一人暮らしは初期費用や生活費など、思いのほか費用がかかるものです。今回は社会人の一人暮らしにかかる費用や平均貯蓄額を徹底解説します。また、看護師におすすめの節約術やお金の管理方法も紹介します。今後計画的に貯金できるようぜひ参考にしてください。
目次
社会人の一人暮らしにかかる費用は?
社会人の一人暮らしにかかる初期費用と1ヶ月の生活費をそれぞれ解説します。
一人暮らしの初期費用:家賃の4〜6倍が目安
初期費用とは賃貸契約にかかる費用のことです。一人暮らしの初期費用は家賃の4〜6倍が目安といわれています。以下は、初期費用の内訳と項目ごとの相場をまとめた表です。
初期費用の項目 | 内容 | 相場 |
---|---|---|
敷金 |
大家さんや管理会社に預ける費用 ※家賃滞納時の保証金や退去後の清掃費として差し引かれる |
家賃の1ヶ月分 |
礼金 | 大家さんへのお礼金 | 家賃の1ヶ月分 |
仲介手数料 | 不動産会社に支払う手数料 | 家賃の0.5〜1ヶ月分 |
家賃(共益費) |
入居した日からの日割り家賃と共益費 入居した月の翌月1か月分の家賃と共益費 |
家賃の1ヶ月分 |
火災保険料 | お部屋の火災保険料(2年更新が一般的) | 15,000〜20,000円 |
鍵の交換費用 | 鍵の取り替えに必要な費用 | 15,000〜20,000円 |
保証会社利用料 |
連帯保証人がいない場合に必要な費用 ※保証会社との契約が必須の物件も多い |
家賃の0.5〜1ヶ月分 |
初期費用は一般的に上記のような項目がありますが、実際に支払う金額は住みたいエリアや物件、不動産会社によって異なります。さらに、引越し時期によっても変動する場合があります。

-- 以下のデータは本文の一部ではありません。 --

Path2Models BMID000000140457: Reactions with no subsystem
Organism: Clavibacter michiganensis subsp. sepedonicus (strain ATCC 33113 / JCM 9667)
17 reactions and 29 genes.

- AH2 + fumarate(2-) ⇌ succinate(2-) + an oxidized electron acceptor in the intracellular. succinate:acceptor oxidoreductase (EC 1.3.99.1), encoded by sdhC or CMS_RS14140 or sdhA or CMS_RS14150.
- H(+) + succinate(2-) + cystathionine ⇌ L-cysteine zwitterion + O-succinyl-L-homoserinate(1-) in the intracellular. R02508 (EC 2.5.1.48), encoded by CMS_RS00650.
- H(+) + thioredoxin + trioxidosulfanidosulfate(1-) + O-acetyl-L-serine zwitterion ⇌ thioredoxin disulfide + acetate + L-cysteine zwitterion + HSO(3)(-) in the intracellular. O3-acetyl-L-serine:thiosulfate 2-amino-2-carboxyethyltransferase (reducing, L-cysteine-forming) (EC 2.5.1.47, 2.5.1.49, 4.2.99.8), encoded by cysK or CMS_RS01765 or CMS_RS10175 or CMS_2340.
- citrate ⇌ acetate + oxaloacetate in the intracellular. citrate oxaloacetate-lyase (forming acetate from the pro-S carboxymethyl group of citrate) (EC 4.1.3.6), encoded by CMS_RS10910.
- 2 H2O + formaldehyde ⇌ methanol + hydrogen peroxide in the intracellular. methanol:hydrogen-peroxide oxidoreductase (EC 1.11.1.21, 1.11.1.6, 1.11.1.7), encoded by CMS_RS11065.
- H2O + cystathionine ⇌ homocysteine zwitterion + NH4(+) + pyruvate in the intracellular. Cystathionine L-homocysteine-lyase (deaminating) (EC 4.4.1.8), encoded by CMS_RS01755.
- pyruvate + 2-Hydroxyethyl-ThPP ⇌ H(+) + 2-acetyllactate + Thiamine diphosphate in the intracellular. 2-Acetolactate pyruvate-lyase (carboxylating) (EC 2.2.1.6), encoded by CMS_RS06995 or ilvN.
- CoA + pyruvate + NAD(+) ⇌ NADH(2-) + CO(2) + acetyl-CoA(4-) in the intracellular. pyruvate:NAD+ 2-oxidoreductase (CoA-acetylating) (EC 1.2.1.-, 1.2.1.51, 1.2.4.1, 1.8.1.4, 2.3.1.12), encoded by CMS_RS03040 or CMS_RS07200 or aceE or lpdA or CMS_RS15145 or CMS_RS15150 or CMS_RS15155.
- acetyl-CoA(4-) + Carboxybiotin-carboxyl-carrier protein ⇌ malonyl-CoA(5-) + Holo-[carboxylase] in the intracellular. Acetyl-CoA:carbon-dioxide ligase (ADP-forming) (EC 6.4.1.2), encoded by CMS_RS03045.
- ATP + bicarbonate + Holo-[carboxylase] ⇌ Carboxybiotin-carboxyl-carrier protein + ADP + phosphate in the intracellular. biotin-carboxyl-carrier-protein:carbon-dioxide ligase (ADP-forming) (EC 6.3.4.14), encoded by CMS_RS03045.
- CoA + 2-oxoglutarate + NAD(+) ⇌ NADH(2-) + CO(2) + succinyl-CoA(5-) in the intracellular. 2-Oxoglutarate dehydrogenase complex (EC 1.2.1.52, 1.2.4.2, 1.8.1.4, 2.3.1.61), encoded by CMS_RS03040 or CMS_RS07200 or sucB or lpdA or CMS_RS10250.
- 2 H(+) + 2-oxoglutarate + Enzyme N6-(lipoyl)lysine ⇌ CO(2) + [Dihydrolipoyllysine-residue succinyltransferase] S-succinyldihydrolipoyllysine in the intracellular. 2-oxoglutarate:[dihydrolipoyllysine-residue succinyltransferase]-lipoyllysine 2-oxidoreductase (decarboxylating, acceptor-succinylating) (EC 1.2.4.2), encoded by CMS_RS03040 or CMS_RS07200 or sucB or lpdA or CMS_RS10250.
- NAD(+) + (2R,3S)-3-isopropylmalate(2-) ⇌ NADH(2-) + CO(2) + 4-methyl-2-oxopentanoate in the intracellular. RXN-13158.c (EC 1.1.1.85), encoded by CMS_RS07045.
- 3 H(+) + 2 NADH(2-) + L-histidine zwitterion ⇌ L-histidinol(1+) + H2O + 2 NAD(+) in the intracellular. L-Histidinol:NAD+ oxidoreductase (EC 1.1.1.23), encoded by hisD.
- isocitrate(3-) ⇌ citrate in the intracellular. citrate hydroxymutase (EC 4.2.1.3), encoded by acnA.
- (2S)-2-isopropylmalate(2-) ⇌ (2R,3S)-3-isopropylmalate(2-) in the intracellular. 3-isopropylmalate dehydratase (EC 4.2.1.33), encoded by leuC or leuD.
- glycine + L-tyrosine zwitterion + L-aspartate(1-) + L-lysinium(1+) + L-threonine zwitterion + L-isoleucine zwitterion + L-leucine zwitterion + L-valine zwitterion + L-argininium(1+) + L-asparagine zwitterion + glutamate(1-) + L-glutamine zwitterion + L-proline + L-histidine zwitterion + L-alanine zwitterion + L-serine + L-cysteine zwitterion + L-methionine zwitterion + L-phenylalanine + L-tryptophan zwitterion + AMP + GMP(3-) + CMP + UMP(2-) + dAMP + dGMP(2-) + dCMP(2-) + dTMP + glycogen + ATP → ADP + phosphate + biomass in the biomass. BIOMASS_REACTION, no gene assigned.

Genes: sdhC, CMS_RS14140, sdhA, CMS_RS14150, CMS_RS03045, cysK, CMS_RS01765, CMS_RS10175, CMS_2340, CMS_RS06995, ilvN, CMS_RS11065, CMS_RS00650, CMS_RS01755, acnA, CMS_RS03040, CMS_RS07200, aceE, lpdA, CMS_RS15145, CMS_RS15150, CMS_RS15155, sucB, CMS_RS10250, CMS_RS10910, CMS_RS07045, leuC, leuD, hisD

また、はじめて一人暮らしをする人は、初期費用のほかに引越し費用、家具家電・生活用品代などがかかります。そのため一人暮らしを始めるにはある程度まとまったお金が必要です。
社会人になって一人暮らしを始める人は計画的に費用を貯めておきましょう。物件によっては敷金や礼金、仲介手数料が無料のところもあるため、初期費用をおさえたい人は検討してみてください。
一人暮らしの1ヶ月の生活費:およそ18万円
総務省が公表している2022年の家計調査結果では、民間借家(賃貸物件)に住んでいる単身世帯の一人暮らしの1ヶ月の生活費は178,138円となっています。以下は生活費の内訳と平均額をまとめたものです。
賃貸物件に住んでいる単身世帯の平均生活費(1ヶ月)
上記のデータは全国平均であるため、住んでいるエリアにより家賃や光熱費はばらつきがあります。とくに家賃は地域や物件の間取りに影響し、全国賃貸管理ビジネス協会が公表している全国平均家賃では、全国の地域別の平均家賃は3万円台から9万円代までと差があることがわかります。

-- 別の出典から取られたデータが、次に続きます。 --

# Cardiolipin Biosynthesis CL(10:0/14:1(11Z)/14:1(9Z)/26:1(9Z)) (SMP0003494, PW004292)

Organism: Saccharomyces cerevisiae
Category: Metabolite Pathway / Metabolic

## Steps
1. Hydrogen Ion + Glycerone phosphate + NADPH => NADP + Glycerol 3-phosphate
2. (2E)-Hexadecenoyl-CoA + Glycerol 3-phosphate => Coenzyme A + 1-palmitoylglycerol 3-phosphate; catalyst: Glycerol-3-phosphate O-acyltransferase (GPT2, SCT1)
3. Palmityl-CoA + 1-palmitoylglycerol 3-phosphate => Coenzyme A + PA(10:0/14:1(11Z)); catalyst: oleoyl-CoA: lysophosphatidate acyltransferase (LOA1, ALE1, TGL4, SLC1, TGL5)
4. Transport: PA(10:0/14:1(11Z)) [Endoplasmic Reticulum] => PA(10:0/14:1(11Z)) [Mitochondrial Outer Membrane]; transporter: ERMES COMPLEX (MMM1, MDM12, MDM10, MDM34)
5. Transport: PA(10:0/14:1(11Z)) [Mitochondrial Outer Membrane] => PA(10:0/14:1(11Z)) [Inner Membrane]; transporter: Ups1/Mdm35p heterodimer (UPS1, MDM35)
6. Cytidine triphosphate + Hydrogen Ion + PA(10:0/14:1(11Z)) => CDP-DG(10:0/14:1(11Z)) + Pyrophosphate; catalyst: Phosphatidate cytidylyltransferase (CDS1, TAM41); EC 2.7.7.41
7. CDP-DG(10:0/14:1(11Z)) + Glycerol 3-phosphate => Cytidine monophosphate + PGP(16:0/16:0) + Hydrogen Ion; catalyst: CDP-diacylglycerol--glycerol-3-phosphate 3-phosphatidyltransferase (PGS1); EC 2.7.8.5
8. Water + PGP(16:0/16:0) => PG(16:0/16:0) + Phosphate; catalyst: Phosphatidylglycerophosphatase GEP4, mitochondrial (GEP4); EC 3.1.3.27
9. PG(16:0/16:0) + CDP-DG(14:1(9Z)/26:1(9Z)) => Cytidine monophosphate + CL(10:0/14:1(11Z)/14:1(9Z)/26:1(9Z)) + Hydrogen Ion; catalyst: Cardiolipin synthase (CMP-forming) (CRD1); EC 2.7.8.41
10. CL(10:0/14:1(11Z)/14:1(9Z)/26:1(9Z)) => CL(10:0/14:1(11Z)/14:1(9Z)/26:1(9Z)) (the change is not specified)
11. CL(10:0/14:1(11Z)/14:1(9Z)/26:1(9Z)) => 1-MLCL(0:0/16:0/16:0/16:0); catalyst: lipase Cldp1 (CENPK1137D_3078)
12. 1-MLCL(0:0/16:0/16:0/16:0) => 2-MLCL(16:0/16:0/16:0/0:0)
13. 2-MLCL(16:0/16:0/16:0/0:0) => 2-MLCL(16:0/16:0/16:0/0:0) (the change is not specified)
14. 2-MLCL(16:0/16:0/16:0/0:0) => CL(10:0/14:1(11Z)/14:1(9Z)/26:1(9Z)); catalyst: transacylase Taz1p (CENPK1137D_1833)

## Proteins
Glycerol-3-phosphate O-acyltransferase 2 (GPT2, P36148); Glycerol-3-phosphate O-acyltransferase 1 (SCT1, P32784); acyl-CoA:lyso-phospholipid acyltransferase (ALE1, Q08548); Probable 1-acyl-sn-glycerol-3-phosphate acyltransferase (SLC1, P33333); Lipase 4 (TGL4, P36165); Lysophosphatidic acid:oleoyl-CoA acyltransferase 1 (LOA1, Q06508); Lipase 5 (TGL5, Q12043); CDP-diacylglycerol--glycerol-3-phosphate 3-phosphatidyltransferase (PGS1, P25578); Phosphatidate cytidylyltransferase, mitochondrial (TAM41, P53230); Phosphatidylglycerophosphatase GEP4, mitochondrial (GEP4, P38812); Protein UPS1, mitochondrial (UPS1, Q05776); Mitochondrial distribution and morphology protein 34 (MDM34, P53083); Phosphatidate cytidylyltransferase (CDS1, P38221); Mitochondrial distribution and morphology protein 35 (MDM35, O60200); Maintenance of mitochondrial morphology protein 1 (MMM1, P41800); Mitochondrial distribution and morphology protein 10 (MDM10, P18409); Mitochondrial distribution and morphology protein 12 (MDM12, Q92328); Cardiolipin synthase (CMP-forming) (CRD1, Q07560); lipase Cldp1 (CENPK1137D_3078, N1P9W4); transacylase Taz1p (CENPK1137D_1833, N1NWI7)

## Metabolites
(2E)-Hexadecenoyl-CoA; 1-MLCL(0:0/16:0/16:0/16:0); 1-palmitoylglycerol 3-phosphate; 2-MLCL(16:0/16:0/16:0/0:0); CDP-DG(10:0/14:1(11Z)); CDP-DG(14:1(9Z)/26:1(9Z)); CL(10:0/14:1(11Z)/14:1(9Z)/26:1(9Z)); Coenzyme A; Cytidine monophosphate; Cytidine triphosphate; Glycerol 3-phosphate; Glycerone phosphate; Hydrogen Ion; NADP; NADPH; PA(10:0/14:1(11Z)); PG(16:0/16:0); PGP(16:0/16:0); Palmityl-CoA; Phosphate; Pyrophosphate; Water

## Summary
The biosynthesis of cardiolipin (CL) begins in the endoplasmic reticulum. Glycerone phosphate interacts with an NADPH resulting in the release of NADP and glycerol 3-phosphate. Glycerol 3-phosphate reacts with glycerol-3-phosphate O-acyltransferase resulting in the release of 1-acyl-sn-glycerol 3-phosphate (lysophosphatidic acid or LysoPA). The resulting compound reacts with an acyl-CoA via lysophosphatidate acyltransferase, resulting in the release of a phosphatidic acid (PA or 1,2-diacyl-sn-glycerol 3-phosphate). Phosphatidic acid is transported to the mitochondrial outer membrane. Once in, it gets transported into the mitochondrial inner membrane. The phosphatidic acid reacts with cytidine triphosphate through a phosphatidate cytidyltransferase resulting in the release of a CDP-diacylglycerol (CDP-DG). The resulting compound reacts with a glycerol 3-phosphate through a CDP-diacylglycerol-glycerol-3-phosphate 3-phosphatidyltransferase resulting in the release of cytidine monophosphate and phosphatidylglycerophosphate (PGP). PGP reacts with phosphatidylglycerophosphatase GEP4 resulting in the release of phosphatidylglycerol (PG). PG reacts with a CDP-DG through a cardiolipin synthase resulting in the release of CL and cytidine monophosphate. Cardiolipin remodelling begins with the removal of an acyl chain to form 1-monolysocardiolipin (1-MLCL) via the lipase Cld1p. This is followed by the enzyme Taz1p transferring an acyl chain from a phospholipid (e.g. phosphatidylcholine) to reform cardiolipin.

## References
PMID 8196651, PMID 7961476, PMID 15210723, PMID 7476212, PMID 8789261, PMID 9169874, PMID 11544256, PMID 8196765, PMID 24374639, PMID 7608137, PMID 1332308, PMID 8972579, PMID 8203164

もちろん家賃以外のお金の使い方にも個人差はありますが、社会人から一人暮らしを始める人は平均生活費の目安を知っておくことが大切です。
賃貸と寮でかかる費用は異なる
看護師が働く職場は、寮が完備されているところも少なくありません。賃貸と寮では、一人暮らしにかかる費用が大きく異なります。以下の表は賃貸と寮でかかる費用がどのくらい違うのか、初期費用の目安や家賃、生活費を比較したものです。
賃貸 | 寮 | |
---|---|---|
初期費用 ※引越し代・家具家電代含む |
約50万円〜 | 約20万円〜 |
1ヶ月の平均生活費 | 178,138円 | 141,356円 |
平均家賃 | 54,406円 | 9,966円 |
賃貸と寮では、とくに初期費用と家賃で大きな差があります。賃貸は物件にもよりますが、賃貸契約に必要な敷金・礼金などの初期費用、引越し代、家電家具の購入費用を含めると50万円程度必要です。一方、寮は敷金や礼金が必要ないため、引越し代と家具家電の購入費用だけですみます。

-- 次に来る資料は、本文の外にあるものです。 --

Paracoccus_lumpedNitrification_completeMedia (Riemer1818/cattlelyst_models_2021): Exchange and demand reactions
Organism: Paracoccus denitrificans
76 reactions.

Boundary reactions, extracellular_0, both ways: H+; Fumarate; Urea; Succinate; L-methionine R-oxide; Pb; PPi; Salicin; Cd2+; GLUM; D-Fructose; Glycerol-3-phosphate; H2O; Cu2+; D-Mannitol; NH3; Maltose; L-Methionine; Zn2+; fe3; L-Histidine; Sucrose; Dulcose; Spermidine; PAN; Na+; Ferrichrome; D-Methionine; N-Acetyl-D-glucosamine; L-Alanine; Ursin; Putrescine; XAN; Allantoin; Amylotriose; Citrate; Sorbitol; D-Alanine; Cytosine; Mg; D-Mannose; Thiamin; L-Lactate; Phosphate; Sulfate; L-Methionine S-oxide; Cl-; Hg2+; D-Glucose; Fe(III)dicitrate; TRHL; HYXN; H2S2O3; Maltohexaose; BIOT; Mn2+; O2; Choline; Uracil; L-Glutamine; K+; L-Lysine; CO2; L-Phenylalanine; Menaquinone 7; L-Tyrosine; Ca2+; 4-Hydroxybenzoate; ocdca; Co2+; N2; Nitrite; Nitrate.

Boundary reactions, cytosol_0, both ways: glycogen(n-1); S-Adenosyl-4-methylthio-2-oxobutanoate; Biomass.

また総務省統計局が公表している家計調査によると、1ヶ月の生活費のうち食費や光熱費などは賃貸と寮であまり差はありません。しかし、賃貸のほうが寮よりも圧倒的に家賃が高いため、1か月の平均生活費も賃貸のほうが高くなります。
寮費用は病院によりさまざまですが、家賃は賃貸物件よりかなり安く設定されているところも多いようです。一人暮らしの費用を安くおさえたい人は寮がおすすめです。
社会人の貯蓄事情
ここからは、実際に社会人がどのくらい貯蓄できているのかデータをもとに解説します。
【年齢別】一人暮らしの平均貯蓄額
金融広報中央委員会が公表している家計の金融行動に関する世論調査より、単身世帯の年齢別金融資産保有額(以下貯蓄額とする)をまとめました。
平均値 | 中央値 | 金融資産がない人の割合 | |
---|---|---|---|
全国 | 871万円 | 100万円 | 34.5% |
20代 | 176万円 | 20万円 | 42.1% |
30代 | 494万円 | 75万円 | 32.4% |
40代 | 657万円 | 53万円 | 35.8% |
50代 | 1,048万円 | 53万円 | 39.6% |
60代 | 1,388万円 | 300万円 | 28.5% |
平均値は、すべての貯蓄額を調査した人数で割った値を示し、中央値はすべてのデータを順番に並べたときにちょうど真ん中にくる値のことです。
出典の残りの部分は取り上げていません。